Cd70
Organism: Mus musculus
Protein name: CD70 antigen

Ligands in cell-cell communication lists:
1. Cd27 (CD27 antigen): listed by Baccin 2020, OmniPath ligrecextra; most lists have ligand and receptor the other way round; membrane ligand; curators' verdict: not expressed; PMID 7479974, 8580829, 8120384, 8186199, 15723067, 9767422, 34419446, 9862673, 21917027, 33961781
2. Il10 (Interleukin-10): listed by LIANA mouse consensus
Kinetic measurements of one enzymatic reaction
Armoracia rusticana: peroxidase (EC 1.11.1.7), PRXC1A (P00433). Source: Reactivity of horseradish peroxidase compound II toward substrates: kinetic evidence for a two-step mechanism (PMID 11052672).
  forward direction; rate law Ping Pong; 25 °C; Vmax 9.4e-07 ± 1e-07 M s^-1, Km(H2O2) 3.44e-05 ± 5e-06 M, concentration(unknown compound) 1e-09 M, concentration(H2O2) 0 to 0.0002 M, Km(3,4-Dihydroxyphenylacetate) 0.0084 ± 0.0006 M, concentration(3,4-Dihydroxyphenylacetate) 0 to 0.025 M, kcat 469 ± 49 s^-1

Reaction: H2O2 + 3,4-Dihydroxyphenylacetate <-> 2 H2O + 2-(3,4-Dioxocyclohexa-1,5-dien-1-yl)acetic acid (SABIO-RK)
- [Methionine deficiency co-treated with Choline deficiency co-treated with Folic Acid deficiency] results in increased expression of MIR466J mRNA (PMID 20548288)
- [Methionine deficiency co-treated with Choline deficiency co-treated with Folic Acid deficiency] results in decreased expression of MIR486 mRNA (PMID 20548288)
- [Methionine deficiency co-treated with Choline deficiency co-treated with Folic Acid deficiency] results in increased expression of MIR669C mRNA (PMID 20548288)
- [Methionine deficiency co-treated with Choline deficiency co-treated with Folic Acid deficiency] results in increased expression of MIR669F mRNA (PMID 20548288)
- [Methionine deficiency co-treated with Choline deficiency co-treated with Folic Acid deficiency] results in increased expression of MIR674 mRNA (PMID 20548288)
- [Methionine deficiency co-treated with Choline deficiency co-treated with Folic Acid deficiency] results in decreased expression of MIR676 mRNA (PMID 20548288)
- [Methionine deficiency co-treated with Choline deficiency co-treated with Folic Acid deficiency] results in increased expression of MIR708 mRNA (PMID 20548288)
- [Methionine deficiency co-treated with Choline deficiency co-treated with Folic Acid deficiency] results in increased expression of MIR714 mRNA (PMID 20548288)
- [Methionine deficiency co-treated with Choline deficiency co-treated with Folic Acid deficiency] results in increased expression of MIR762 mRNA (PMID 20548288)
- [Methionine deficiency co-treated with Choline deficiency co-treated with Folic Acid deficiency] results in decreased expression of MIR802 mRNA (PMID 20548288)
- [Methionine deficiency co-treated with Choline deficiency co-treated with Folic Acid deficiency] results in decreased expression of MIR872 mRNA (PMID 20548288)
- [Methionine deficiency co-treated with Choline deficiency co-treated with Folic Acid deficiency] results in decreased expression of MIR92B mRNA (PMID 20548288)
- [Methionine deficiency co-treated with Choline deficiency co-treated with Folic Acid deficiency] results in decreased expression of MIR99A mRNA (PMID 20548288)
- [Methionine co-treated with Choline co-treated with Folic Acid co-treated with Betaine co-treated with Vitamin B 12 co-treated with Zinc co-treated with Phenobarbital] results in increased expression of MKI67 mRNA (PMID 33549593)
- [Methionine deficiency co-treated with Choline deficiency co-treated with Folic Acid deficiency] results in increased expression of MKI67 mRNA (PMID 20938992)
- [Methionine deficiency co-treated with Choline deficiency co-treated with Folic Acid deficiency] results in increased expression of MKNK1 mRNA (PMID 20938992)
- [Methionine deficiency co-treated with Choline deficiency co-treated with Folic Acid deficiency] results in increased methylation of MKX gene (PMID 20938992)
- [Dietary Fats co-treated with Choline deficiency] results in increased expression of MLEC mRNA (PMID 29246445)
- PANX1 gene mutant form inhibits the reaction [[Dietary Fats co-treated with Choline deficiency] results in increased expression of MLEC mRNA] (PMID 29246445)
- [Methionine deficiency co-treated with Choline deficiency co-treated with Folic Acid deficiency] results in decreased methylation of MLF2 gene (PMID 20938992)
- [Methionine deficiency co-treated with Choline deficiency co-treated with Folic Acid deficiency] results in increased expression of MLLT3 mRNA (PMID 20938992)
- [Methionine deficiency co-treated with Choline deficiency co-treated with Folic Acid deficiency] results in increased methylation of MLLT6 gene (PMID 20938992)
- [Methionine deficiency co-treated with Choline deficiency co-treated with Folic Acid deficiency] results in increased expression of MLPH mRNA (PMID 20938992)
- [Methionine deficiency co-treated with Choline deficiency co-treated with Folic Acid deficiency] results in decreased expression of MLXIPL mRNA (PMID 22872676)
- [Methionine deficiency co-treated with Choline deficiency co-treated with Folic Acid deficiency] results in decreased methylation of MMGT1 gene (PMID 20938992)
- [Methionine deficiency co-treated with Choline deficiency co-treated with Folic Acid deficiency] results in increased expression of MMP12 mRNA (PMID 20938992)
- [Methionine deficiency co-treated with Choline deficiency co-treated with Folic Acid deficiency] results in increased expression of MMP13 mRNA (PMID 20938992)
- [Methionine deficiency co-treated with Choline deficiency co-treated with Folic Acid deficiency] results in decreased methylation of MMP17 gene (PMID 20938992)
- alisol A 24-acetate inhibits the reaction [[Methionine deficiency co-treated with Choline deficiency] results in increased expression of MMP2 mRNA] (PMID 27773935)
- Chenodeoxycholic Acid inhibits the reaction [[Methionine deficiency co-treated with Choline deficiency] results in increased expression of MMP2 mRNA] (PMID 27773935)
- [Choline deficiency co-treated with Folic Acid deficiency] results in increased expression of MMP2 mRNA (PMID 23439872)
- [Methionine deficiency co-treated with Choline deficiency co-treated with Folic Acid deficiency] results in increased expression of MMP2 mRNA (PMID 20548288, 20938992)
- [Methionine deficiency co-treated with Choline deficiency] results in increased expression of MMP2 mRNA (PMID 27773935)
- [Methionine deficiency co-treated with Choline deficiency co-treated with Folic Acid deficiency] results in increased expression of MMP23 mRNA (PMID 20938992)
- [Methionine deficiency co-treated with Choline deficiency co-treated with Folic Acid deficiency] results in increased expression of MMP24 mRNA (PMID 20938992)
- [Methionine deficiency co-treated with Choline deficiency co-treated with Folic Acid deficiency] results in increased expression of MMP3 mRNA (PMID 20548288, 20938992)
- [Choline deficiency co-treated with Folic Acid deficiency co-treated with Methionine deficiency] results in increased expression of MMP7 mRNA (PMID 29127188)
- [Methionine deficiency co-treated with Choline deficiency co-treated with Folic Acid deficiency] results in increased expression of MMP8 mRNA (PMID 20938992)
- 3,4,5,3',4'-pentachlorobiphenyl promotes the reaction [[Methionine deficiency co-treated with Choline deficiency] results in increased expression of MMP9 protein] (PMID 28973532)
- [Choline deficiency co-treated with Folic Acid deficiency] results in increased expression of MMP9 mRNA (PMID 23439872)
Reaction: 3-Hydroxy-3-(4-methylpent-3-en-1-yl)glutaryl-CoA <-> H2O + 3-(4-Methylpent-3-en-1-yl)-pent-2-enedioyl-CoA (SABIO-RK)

- - -

> **REQUIREMENT**:
Could you set down, exactly as written, the lines above between the one holding "- [Dietary Fats" and the one holding "MLLT6 gene (PMID 20938992)", inclusive, and nothing more?

> **TASK OUTPUT**:
- [Dietary Fats co-treated with Choline deficiency] results in increased expression of MLEC mRNA (PMID 29246445)
- PANX1 gene mutant form inhibits the reaction [[Dietary Fats co-treated with Choline deficiency] results in increased expression of MLEC mRNA] (PMID 29246445)
- [Methionine deficiency co-treated with Choline deficiency co-treated with Folic Acid deficiency] results in decreased methylation of MLF2 gene (PMID 20938992)
- [Methionine deficiency co-treated with Choline deficiency co-treated with Folic Acid deficiency] results in increased expression of MLLT3 mRNA (PMID 20938992)
- [Methionine deficiency co-treated with Choline deficiency co-treated with Folic Acid deficiency] results in increased methylation of MLLT6 gene (PMID 20938992)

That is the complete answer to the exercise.